Nelle 26 corti d'appello regna il caos: oltre 600mila cause pendenti. Ci vorrebbero tre anni per esaurirle

Smascherate le finte riforme: non si smaltiscono i processi

No, non ci siamo. Riforme su riforme. Filtri. Nuovi argini per fermare la marea dei procedimenti. Poi, se si studiano i numeri, ecco l'amara scoperta: la montagna delle cause, penali e civili, è sempre lì che incombe. E le 26 corti d'appello più 3 sezioni staccate, dove i nodi vengono al pettine, sono sempre sommerse dallo stesso numero di faldoni, o meglio le cifre cambiano ma in modo impercettibile. Nel quinquennio 2010-2014 i nuovi procedimenti aperti sono stati 249.820, quelli esauriti 249.050, quelli pendenti 666.306. Il livello dell'arretrato non sale più, come era nel passato, ma nemmeno scende. Per svuotare la vasca del civile, secondo l'immagine utilizzata dall'ex vicepresidente del Csm Michele Vietti, se per ipotesi non arrivasse più nemmeno una causa ci vorrebbero comunque 2 anni e 8 mesi. Insomma, solo di arretrato si andrebbe avanti a lavorare per 32 mesi. Ci sono stati dei miglioramenti ma la macchina è quella che è: le sopravvenienze, ovvero le nuove cause, sono diminuite del 21 per cento e in contemporanea quelle chiuse sono aumentate del 10,7 per cento. Passi in avanti importanti, ma non decisivi. La macchina delle corti d'appello resta in affanno se non ingolfata.
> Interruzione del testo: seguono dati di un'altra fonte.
Column: 13072_2014_359_MOESM9_ESM.xlsx-cluster6_IPA_core_txt-Additional_File_9_Gene_Ontology_analysis_of_siTCF7L2
Caption: identified in the set of genes affected upon reduction of TCF7L2 (see Additional file **9**)  Additional file 9: Gene ontology analysis of siRNA vs. drugs in PANC1. (XLSX 456 KB)
Genes (780): IFFO2, CHST5, PCGF2, CHST2, AK1, SLC12A2, PTK7, SLC67A1, SPINT2, MRPS10, SEC23B, CD47, NIPSNAP1, CLU, HCST, SLC22A1, IRF9, ZFP90, TSKU, RNASET2, RBPMS2, PMM2, HOXA10, FKBP14, DLL3, IFT38, RUVBL1, CD1B, ZNF219, NXN, DOP1B, ZDHHC23, HSP90AA1, DCUN1D5, SMAD9, KCNA2, RYR1, NF1, POU4F3, TBCD, DEXI, TSTD1, CDR2L, CHST13, FBLN1, MVD, SYNRG, KIF24, FAM89B, CHST3, PARD6A, ACAA1, ADAM15, UBAP2L, LZTR1, KATNIP, TXNRD1, SLC25A10, HTRA1, LRP6, SNCA, HBQ1, PNMA3, CAPG, SCAMP1, GAL3ST2, ORMDL3, P4HA2, CHST15, ATP6V1E2, RNF167, TXNDC12, ZDHHC7, BECN1, NCKAP5, IKBKG, LNX1, SELENOW, OAF, B4GALT4, RBSN, WDR13, SGF29, PHACTR1, NFE2L2, GRIN3B, ZDHHC8, ATP8B2, PDE1B, GPX8, PRKN, NKX2-3, MUC1, GRIA2, ABRAXAS1, RABL2A, CRIP1, LARP6, CTC1, MAP3K6, PDE1A, FKBP5, XIAP, MAPKAPK3, CUTA, HNF4A, FOS, TIMM17B, NKD2, GIPC1, BAG3, JAG2, LCAT, CTSA, TMX4, PHGDH, P2RX4, HPS6, TCL1A, ITGB1BP1, AP3M2, MAP4K2, TSKS, PARD6G, TMBIM1, STUB1, BKGD, TSHZ3, MYL6B, CHRNA5, SMG5, ADIPOR2, FKBP11, BTG3, NAXE, WDCP, SLC12A9, CAMLG, ARMC7, HS6ST3, OPLAH, DISP1, MFGE8, GPT2, MDK, MTMR11, UBC, PITX1, RAB11FIP3, CCND1, CEP97, KDELR2, CCDC102A, CTNNB1, NEU1, TYRO3, RASD1, DUSP19, MBD1, SLC25A37, SF3B3, ZNF280C, TMED1, RORC, DBNDD1, TANK, SIPA1, GLDC, MYOD1, PCTP, MTHFR, RAPGEF1, PRPF38B, AHR, LCOR, RSAD2, INPPL1, TMEM44, DNAL4, RYK, RANBP6, TACC2, PIK3R2, HSD17B2, TIMM22, KIFAP3, CRIP2, CXCL1, PNMA2, MSH3, REG1B, SNX10, PACC1, CYP2C8, TRIM63, HRNR, ANKDD1A, FLVCR2, PRAME, MEGF6, SAT1, LPAR2, ATP6V1F, KDM5B, VSIG4, DCAKD, JMJD8, PSMC6, ZNF423, AACS, SPATA2L, DLG4, SDK1, FKBP10, USP49, SDAD1, B3GALNT1, F12, DOCK10, PLOD3, MORN4, MKNK2, ATP6V0A4, KDELR1, PFKFB4, LRFN3, MAP3K15, GPX2, HEATR3, XYLT1, LHPP, IQSEC1, ITGA5, AQP2, GM2A, H2AC14, NEURL2, ATP6V0A2, GAB3, CHRNA3, ITPR3, ZBED5, CMTM4, COL7A1, SOX14, RELA, XPNPEP1, PPM1F, NFKBIA, MGMT, ATP11C, TMEM248, RGMA, PTP4A3, SLC45A1, USP3, LRWD1, DDX60L, ISG15, DHODH, ACCS, SLC25A30, HOXA5, COBLL1, NEU3, ASRGL1, FAM177A1, RBM26, LPIN2, HMGN4, COIL, TMEM158, KAT2A, HSPA9, MANBAL, PCCB, ARHGAP11A, CYP2C18, ROGDI, FADS1, KDELR3, DKK1, RNF213, UFM1, NUPR1, SHLD2, PPP2R1A, IMPDH1, DLL4, SNAPC1, PSMB10, PTGR3, SOX8, STAT4, EIF2B4, GNS, SYT11, STAT6, PEMT, MZF1, CUL3, DNLZ, ATP10D, RASD2, SIRPA, RPRD2, ISYNA1, TRAPPC2, CYB5R2, ZNF652, IL10RB, TYSND1, SIGIRR, MLLT3, TUBB2B, PLCG2, TNFRSF14, TSPAN18, NUP88, ATF4, SGTB, SPSB3, HEATR6, CDCA2, PPP1CC, SUFU, ALDH3B1, RALGPS1, FLOT2, MAPK12, GSTCD, CLIC3, KRCC1, COL9A1, SSH1, FNBP1L, CAPN5, CAMKV, MYRIP, TIMM10B, GINM1, IL9, GLIPR2, WNK1, GPD1L, SUOX, CD99L2, MAT2B, RUSC1, MYC, PRMT8, ZNF428, GPR3, PLEKHG4, SNAPC2, KLF6, HSPB7, PTPA, MAN2C1, XYLT2, KMT2D, ARHGEF26, UBAC2, SLC39A8, APOC2, SEC61A2, PDZD4, PAXIP1, TASOR, TFB1M, RCOR2, ZFYVE21, CCL3L3, TSPAN17, NAT8, DYNC2I1, SLC29A4, SNAP23, HNRNPK, CREB3, CCDC24, FBXO17, SNN, CLIC2, SLC16A10, NIN, C9orf40, HES6, FBXO6, GLB1, LRRC28, HEXB, MPZL2, SFXN4, YIF1A, RSL24D1, LRRC56, VPS8, NDRG1, TPBG, GET4, EMILIN2, PRDM1, LHX4, COMMD5, CUL5, HLA-E, MOCOS, POU4F1, RABL2B, KCNQ2, PLOD1, CCDC124, CNNM3, MLLT6, UBE2G2, ZHX3, NAGK, NPW, DNAJC2, PPP1R16A, UFC1, HAT1, SPRING1, BEX3, HERPUD2, CAPN1, RNPEPL1, ATP8A1, TEX2, KLHL22, IQCK, CHST12, GCDH, CLIC4, EFEMP2, QPRT, ALDH4A1, MYLK3, RCHY1, CEP19, TMEM267, LRP2BP, FBLIM1, EFNA1, MAN2B2, CSPG4, ALDH9A1, CTSO, EVPL, SPATA2, C1orf216, ISL1, ALYREF, TGM3, APPBP2, SNX8, AMBP, SOX4, DISC1, CREBBP, CUEDC1, MGRN1, HS3ST3B1, PGGHG, ALDH1A2, ATP6V1G2, LAMP3, APOC1, MAP3K12, PTGDS, MBD2, PDLIM1, SULT1A1, SLC17A5, ATP1B1, LAMC3, JAM3, SOX2, MARCKS, SACS, HEXD, LRPAP1, LDAF1, NOTCH1, NRIP1, SECISBP2L, TRABD, RXYLT1, YY2, DNAJB12, DR1, PMM1, FLNC, LRBA, CACNG5, MAML1, ZDHHC9, CPOX, HS6ST1, SHISA5, NCOA3, EIF1B, FKBP2, ZNF467, SOX18, DDA1, LRRC58, CLOCK, MAP2K7, FAM174B, ZNF350, SULT1C4, DPF3, CCDC106, NCK2, IRX3, XRCC5, RHOQ, CCL18, GFOD2, SKP1, GADD45A, CEP290, IAH1, ARB2A, SERPINB1, EML3, ASB9, CDC6, GAMT, THRB, FGFR3, HEYL, TLCD5, PCCA, IFNGR1, KLHL9, SERPINI2, ABCA3, FN1, PRG4, ARFGAP1, CDC50A, H3C14, WDR54, MIA2, HIF1A, PAX3, CTSB, FBXO27, PALM, NCK1, SRF, PYCARD, CLDN12, MAN1B1, SLC1A4, RAB6B, ATP9A, TCTN1, ARPC4, STARD7, EBI3, CASK, TCIRG1, DUSP14, TRIAP1, PAX6, SYNJ2BP, TCF25, ACVR1B, SLC9A1, ACVR1C, POMGNT1, SNX27, AK9, ELAVL1, SEZ6L2, ATP11B, MOS, EXOC4, SACK1H, WDR27, DNASE2, ZNF473, KLHL2, MDM2, PJA2, TCEA3, ATP8B3, SAP30, SOX6, RBM38, HES4, TEAD2, PEX7, YWHAZ, TMED3, SUMO2, GSDME, BCAS4, KCTD15, PPP1CA, MICB, CLK2, ABCB10, ZNF160, POLRMT, DNAJA4, ITPKA, DYNLL1, ZBTB18, CHMP2A, TTC7A, FOXC1, NINJ1, PECR, ENDOD1, NLGN2, GALNS, CDC14A, AIG1, UBE2Q2, FAAP100, EZH2, H2AC1, ALDH3B2, EIF4G3, CEP192, MAN1A2, YBX2, FAAP24, LHX3, CXCR1, CINP, ADRA1B, MECP2, AK7, HS3ST4, TARBP2, PHLDB1, HS3ST5, GIMAP7, A2M, SPTLC1, RIMS3, SPSB1, EME1, A4GALT, XRCC6, MXRA5, PRNP, TMEM115, RING1, ID1, HES2, PLTP, EGFR, NR2F6, GOLGA7, YAP1, TMEM41A, HSP90AB1, GRB2, PLA2G6, STX10, TPD52, OASL, CELSR3, ZNF12, ATP9B, MTMR1, POU5F1, KCNA4, EVI5L, SLC2A6, SLC33A2, PCDHGC3, CREB3L4, WDR37, FNBP1, CNDP2, DKK3, STX2, SERPINA6, SAMD9, CTSZ, VPS37D, ZNF30, ZNF202, ALDH7A1, SERPINB6, KDM6A, TGFB1I1, UNG, ASCC2, PICK1, THY1, E2F8, EVL, KAT5, TGFBRAP1, TRIM6, OGA, GNB1, SLF1, ADA, ATXN1, APOE, KREMEN2, GJC1, PPM1M, HS6ST2, CX3CL1, ASAP3, TP53, MTMR4, RHOG, NCOR1, APOA1, ZBTB24, TSG101, EIF1AY, SPAG7, TTYH2, SLC66A3, MATN2, ADARB1, FZD9, H4C14, CKB, FANCM, PCOLCE2, GORASP1, GORAB, RHBDD1, AR, TFEB, ZNF318, E2F2, ASMTL, PRKDC, RASSF7, LMO7, TMEM268, BCAT2, TARBP1, SIK3, SGSM2, ETV5, RGS11, TAOK2, CACNB3, CLDN7, DPAGT1, MNT, CYB5R3, PAAF1, RTKN, CETN1, ATP6AP1, SERPINB4, IRAK2, FBXO25, DDB1, YEATS2, TTC19, KCNQ5, SPTLC2, MAP3K9, STAT1, APP, RND3, CLDN11, FHL5, LTA4H, NRGN, PLK1, ACP2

Siamo lontanissimi da una soluzione. I problemi sono complessi e richiederebbero coraggio e pragmatismo: per esempio, nel penale, si dovrebbe rivedere il dogma dell'obbligatorietà dell'azione da parte del pm e si dovrebbero depenalizzare molti illeciti. Ma anche la geografia ha la sua importanza, come mostra Vietti nel suo recente saggio Mettiamo giudizio (Università Bocconi Editore). Nel Paese degli estremi e dei paradossi convivono, non proprio felicemente, la corte d'appello di Milano che serve oltre 6 milioni di utenti e quella di Campobasso che fa giustizia in un fazzoletto di 314mila persone. Possibile? Si ma forse stride ancora di più il raffronto fra la Lombardia e la Sicilia. La Lombardia, circa 10 milioni di abitanti, ha 2 corti d'appello (Milano e Brescia) e 13 tribunali. La Sicilia, che ha circa 5 milioni di abitanti, la metà dei lombardi, ha ben 4 corti d'appello (Palermo, Catania, Caltanissetta, Messina) e 16 tribunali.
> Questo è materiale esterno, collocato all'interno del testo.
Gene lists read by software from the paper's tables and supplementary files (Rummagene). Names were converted to human gene symbols, whatever the organism studied; row order is not kept.

Genes (22): RAC1, PDCD1LG2, CASP8, RB1, KDR, CDKN2B, NBN, TP53, EPHA3, JAK2, CDKN2A, NFE2L2, PTEN, KIT, PIK3CA, NF1, INPP4B, PBRM1, CCNE1, CD274, NF2, PDGFRA
Column: v1.xml-Table_3-Gene_or_group_of_genes

Paper: PMC6030480
Paper: PMC11875469
Gene lists read by software from the paper's tables and supplementary files (Rummagene). Names were converted to human gene symbols, whatever the organism studied; row order is not kept.

Column: KTIB_A_2347062_SM4759.docx-8-Fold-change
Genes (56): CLDN6, GAPDH, CLDN15, CLDN17, VIM, AQP10, ABCC5, ABCA7, LRP8, CLDN3, CLDN22, SLC16A2, MARVELD2, SLC7A5, ABCA1, ABCC3, ABCC4, CLDN5, TJP3, TF, CLDN1, CLDN9, CLDN11, B2M, CLDN7, CLDN4, CLDN14, CDH1, ABCG2, VWF, MUC20, SLC7A1, SLC16A1, LSR, OCLN, TJP1, KRT8, MFSD2A, KRT19, CTNNB1, CLDN8, ABCC2, SLC2A1, INSR, FN1, LRP1, SLC29A1, CLDN24, MCAM, ABCC1, AQP3, AGER, WWC2, AQP11, JAM3, CLDN16
Source: Rummagene, which extracts columns of genes from supplementary tables. Genes are given as human symbols even where the study used another organism, and not in the table's order.

Genes (5): BAG6, C6orf47, CLIC1, GPANK1, PRB3
Column: 12985_2021_Article_1732.nxml--Group
Caption: occurred more frequently than double (4.3%) and multiple HPV infections (1.8%) shown in Table **2**  Single, double, and multiple HPV infections in different groupsPositive noG1G2G3G4G5G6Total

Paper: PMC8733907
Paper: PMC5672799
Source: Rummagene, which extracts columns of genes from supplementary tables. Genes are given as human symbols even where the study used another organism, and not in the table's order.

Column: v1.xml-Table_1-AMPK_Target
Genes (25): H2BC21 FOXO3 TSC2 PFKFB3 IRS1 PFKFB2 GBF1 ULK1 HMGCR HNF4A EP300 CLIP1 AMOTL1 YAP1 CREB1 SREBF1 PIK3C3 PAK2 AKAP1 SIRT1 RPTOR TBC1D1 BRAF MFF PPP1R12C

Anche il parametro della superficie presenta bizzarrie e irrazionalità che non dovrebbero essere tollerate in un sistema malato: il distretto di Torino, il più grande d'Italia, si estende su 2.8650 chilometri quadrati; la Sicilia, con circa 25.700 kmq, è divisa in 4 distretti e la Puglia, con meno di 20mila kmq, non è da meno con 3 distretti. Gli squilibri sono grandi e altri due dati permettono di inquadrarli meglio: 10 distretti ospitano il 70 per cento della popolazione, pari a 41 milioni di abitanti, mentre i restanti 19 (16 più tre sezioni staccate) solo 18 milioni di cittadini, pari al 30 per cento degli italiani.
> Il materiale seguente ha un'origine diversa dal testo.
Genes (116): ABHD4, ACOT2, ACTR10, AHSA1, ALDH6A1, ALKBH1, AP4S1, AP5M1, APEX1, ARF6, ATP6V1D, BRMS1L, C14orf119, CCNB1IP1, CDC50B, CFL2, CGRRF1, CHD8, CHURC1, CNIH1, COQ6, DAD1, DCAF4, DCAF5, DHRS4, DHRS4L2, DHRS7, DMAC2L, DNAAF2, DNAL1, EAPP, EIF2B2, EIF2S1, EMC9, ERG28, ERH, EXD2, EXOC5, FAM177A1, FBXO33, FCF1, FKBP3, FNTB, FUT8, G2E3, GEMIN2, GMFB, GMPR2, GPHN, GSTZ1, HAUS4, HNRNPC, HOMEZ, ISCA2, JKAMP, L2HGDH, MAPK1IP1L, MAX, MBIP, MED6, METTL17, METTL3, MNAT1, MRPL52, NAA30, NEDD8, NGDN, NRL, NUBPL, NUMB, OSGEP, OXA1L, PARP2, PCNX1, PCNX4, PIGH, PIP4P1, PNMA1, PNP, PPM1A, PPP2R5E, PRMT5, PSEN1, PSMA3, PSMB5, PSMC6, RAB2B, RAD51B, RBM23, RDH11, REM2, RIOX1, RTRAF, SCFD1, SLC38A6, SLC39A9, SNAPC1, SNX6, SOCS4, SPTSSA, SRP54, STRN3, STYX, SUPT16H, SYNJ2BP, THTPA, TIMM9, TINF2, TMED10, TMX1, TOX4, TRMT5, TTC5, VTI1B, WDR89, ZFYVE26
Column: 13062_2025_598_MOESM2_ESM.xlsx-Table_S9-clst_44

Genes (63): ANKRD27, CAPNS1, CEBPG, CEP89, COX6B1, DMKN, ETV2, FAAP24, GARRE1, GPATCH1, GPI, LIN37, LSM14A, LSR, NUDT19, PDCD2L, PDCD5, PEPD, POLR2I, PSENEN, RBM42, RGS9BP, RHPN2, SDHAF1, SLC7A9, TACR2, TBCB, THAP8, TMEM147, U2AF1L4, UBA2, URI1, ZFP14, ZFP30, ZFP82, ZNF181, ZNF260, ZNF302, ZNF345, ZNF382, ZNF383, ZNF420, ZNF461, ZNF507, ZNF527, ZNF529, ZNF565, ZNF566, ZNF567, ZNF568, ZNF569, ZNF570, ZNF571, ZNF573, ZNF585A, ZNF585B, ZNF599, ZNF607, ZNF790, ZNF793, ZNF829, ZNF850, ZNF875
Column: 13062_2025_598_MOESM2_ESM.xlsx-Table_S9-clst_45

Genes (192): AAGAB, ABHD17C, ADPGK, AEN, AFG2B, ANP32A, AP4E1, AQR, ARHGAP26, ARIH1, ARPIN, ARPP19, ASB7, ATOSA, AVEN, BCL2L10, BLOC1S6, BTBD1, C15orf40, C15orf61, C15orf62, CCDC32, CCNDBP1, CDAN1, CHP1, CHST14, CIAO2A, CIB1, CLK3, CLN6, CLPX, COMMD4, COPS2, CSK, CSNK1G1, CTDSPL2, CYFIP1, DENND4A, DIS3L, DNAJA4, DNAJC17, DPH6, DPP8, DTWD1, DUT, EDC3, EFL1, EHD4, EID1, EIF2AK4, EIF3J, EMC4, EMC7, ETFA, FAH, FAM174B, FAM219B, FBXO22, FEM1B, GAL, GALK2, GANC, GGT6, GOLM2, GTF2A2, HACD3, HAUS2, HDDC3, HERC1, HMG20A, HYKK, IMP3, INAFM2, INO80, INTS14, IREB2, IVD, KATNBL1, LCMT2, LEO1, LINS1, LPCAT4, LRRC28, LRRC57, MAN2C1, MAP2K1, MAP2K5, MAPDA, MEIS2, MESD, MFAP1, MINDY2, MORF4L1, MPI, MRPL46, MRPS11, MTFMT, MTHFS, MTMR10, MYO1E, MYO5C, MYO9A, NDUFAF1, NGRN, NMB, NPTN, NR2E3, NSMCE3, OAZ2, PAK6, PARP16, PARP6, PDCD7, PDIA3, PGBD4, PIAS1, PIGB, PIGBOS1, PKM, PML, POLR2M, PPCDC, PPIB, PPIP5K1, PSMA4, PTPN9, RAB11A, RAMAC, RCN2, RHOV, RMDN3, RPAP1, RPP25, RPS17, RPUSD2, RSL24D1, RTF1, SCAMP2, SCAPER, SEC11A, SECISBP2L, SELENOS, SENP8, SIN3A, SKIC8, SMAD3, SMAD6, SNAP23, SNAPC5, SNRPA1, SNUPN, SNX1, SNX33, SORD, SPG11, SPG21, SPINT1, SRP14, STOML1, THAP10, TIPIN, TLN2, TM2D3, TMED3, TMEM62, TMEM87A, TMOD3, TRIP4, TRPM7, TSLIG3B, TSPAN3, TUBGCP4, TUBGCP5, UACA, UBE2Q2, UBL7, UBR1, ULK3, USP3, USP8, VPS13C, VPS18, VPS33B, VPS39, WHAMM, ZFAND6, ZFYVE19, ZNF106, ZNF280D, ZNF592, ZNF609, ZSCAN29
Column: 13062_2025_598_MOESM2_ESM.xlsx-Table_S9-clst_46

Genes (56): APIP, ARFIP2, ARL14EP, BET1L, BTBD10, C11orf58, CD151, CD81, CHID1, COPB1, CRACR2B, CYP2R1, DEAF1, EIF3M, EIF4G2, ELP4, EPS8L2, FAR1, FBXO3, GATD1, GTF2H1, HPS5, HRAS, IMMP1L, LDHA, MOB2, MRPL23, NAP1L4, NUP98, PDHX, PGAP2, PHRF1, PNPLA2, PRMT3, PSMD13, PTDSS2, RASSF7, RCN1, RIC8A, RNH1, RRAS2, RRP8, SAAL1, SERGEF, SIGIRR, SIRT3, SLC25A22, SPTY2D1, TAF10, TALDO1, TIMM10B, TOLLIP, TSG101, TSSC4, UEVLD, ZDHHC13
Column: 13062_2025_598_MOESM2_ESM.xlsx-Table_S9-clst_47

Genes (59): ALG5, CCDC122, CDADC1, COG3, COG6, DHRS12, EEF1AKMT1, ESD, EXOSC8, FNDC3A, GPALPP1, GTF2F2, GTF3A, HMGB1, ITM2B, KBTBD6, KBTBD7, KPNA3, LNX2, MED4, MICU2, MIPEP, MRPL57, MRPS31, MTIF3, MTMR6, MTRF1, N4BP2L1, N4BP2L2, NAA16, NEK3, NHLRC3, NUDT15, NUFIP1, NUP58, PAN3, PDS5B, POLR1D, POMP, RCBTB1, RFXAP, RNASEH2B, RNF6, SAP18, SERP2, SPRYD7, SUCLA2, SUGT1, TDRD3, TRIM13, UBL3, UFM1, USP12, USPL1, VPS36, WBP4, XPO4, ZDHHC20, ZMYM5
Column: 13062_2025_598_MOESM2_ESM.xlsx-Table_S9-clst_48

Genes (25): ATPSCKMT, BRD9, BRIX1, C5orf22, CCDC127, CCT5, CEP72, CLPTM1L, DAP, DNAJC21, EXOC3, FASTKD3, GOLPH3, ICE1, MARCHF6, MED10, MTRR, NSUN2, OTULIN, SDHA, SRD5A1, SUB1, TARS1, TENT4A, ZNF622
Column: 13062_2025_598_MOESM2_ESM.xlsx-Table_S9-clst_49

Genes (49): ARHGEF18, C1orf210, CAMSAP3, CD320, CLDN3, CLDN4, CLDN7, CLPP, CRB3, CTXN1, DUS3L, ELAVL1, EPCAM, ESRP1, EVI5L, GPR108, GTF2F1, HDGFL2, HSPB1, KDF1, KHSRP, LAD1, LONP1, MAP2K7, MCOLN1, MLLT1, OVOL2, PEX11G, PNPLA6, PRR36, PRSS8, PSPN, RAB11B, RANBP3, S100A14, SAFB, SAFB2, SAXO5, SH2D3A, SLC25A23, SNAPC2, STXBP2, TIMM44, TRIP10, VMAC, WFDC2, XAB2, ZNF358, ZNF414
Column: 13062_2025_598_MOESM2_ESM.xlsx-Table_S9-clst_50

Genes (88): ARMC1, ATAD2, ATP6V1C1, ATP6V1H, AZIN1, C8orf76, CHCHD7, CHMP4C, COPS5, COX6C, CPNE3, CRABP2, CYRIB, DCAF13, DECR1, DERL1, DSCC1, EBAG9, EFR3A, EIF3E, EIF3H, ELOC, EMC2, ENY2, FAM91A1, FZD6, INTS8, LACTB2, LAPTM4B, LYPLA1, MAL2, MED30, MRPL13, MRPL15, MRPS28, MTBP, MTDH, MTERF3, MTFR1, NBN, NDUFAF6, NDUFB9, NSMCE2, NTAQ1, NUDCD1, OSGIN2, OTUD6B, OXR1, PABPC1, PABPC3, PEX2, PHF20L1, PLEKHF2, POLR2K, PTDSS1, RAB2A, RAD21, RIDA, RMDN1, RNF139, RNF19A, RRM2B, SGK3, SNTB1, SPAG1, SQLE, STK3, TAF2, TATDN1, TBC1D31, TMEM65, TMEM68, TMEM70, TPD52, TRAM1, TYW2, UBE2W, UBR5, UTP23, VIRMA, VPS13B, WASHC5, WWP1, YTHDF3, YWHAZ, ZFAND1, ZHX1, ZNF706
Column: 13062_2025_598_MOESM2_ESM.xlsx-Table_S9-clst_51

L'Italia dà i numeri e i numeri fanno male a una realtà già farraginosa. Se scomponiamo i dati e passiamo dai distretti ai circondari, insomma dalle corti d'appello ai tribunali, ecco che ritroviamo le stesse incongruenze. I 9 tribunali che dipendono dalla corte d'appello di Milano hanno ciascuno una media di 733mila abitanti; i 3 del Molise arrivano a malapena a 100mila ciascuno. Siamo, su questo versante, al «federalismo» giudiziario ma sarebbe più corretto dire che siamo dentro una realtà schizofrenica, con tribunali di piccole dimensioni che, come i mini ospedali, non hanno più ragione di esistere. Ma la riforma del 2012, che pure ha tagliato molte sedi storiche, da Acqui Terme a Voghera, si è bloccata davanti a resistenze e ostacoli corporativi e non ha nemmeno sfiorato la mappa delle corti d'appello. Ci vorrebbe più decisionismo, sarebbe meglio spruzzare meno gocce di retorica quando si affrontano questi temi. Soprattutto, certi polverosi luoghi comuni dovrebbero essere abbandonati al loro destino e non difesi ad oltranza come pilastri della nostra civiltà. Perché, si chiede Vietti, mantenere un tribunale in ogni capoluogo di provincia? Dovevano essere abolite, invece le province resistono anche su questo lato.

Un altro mistero italiano.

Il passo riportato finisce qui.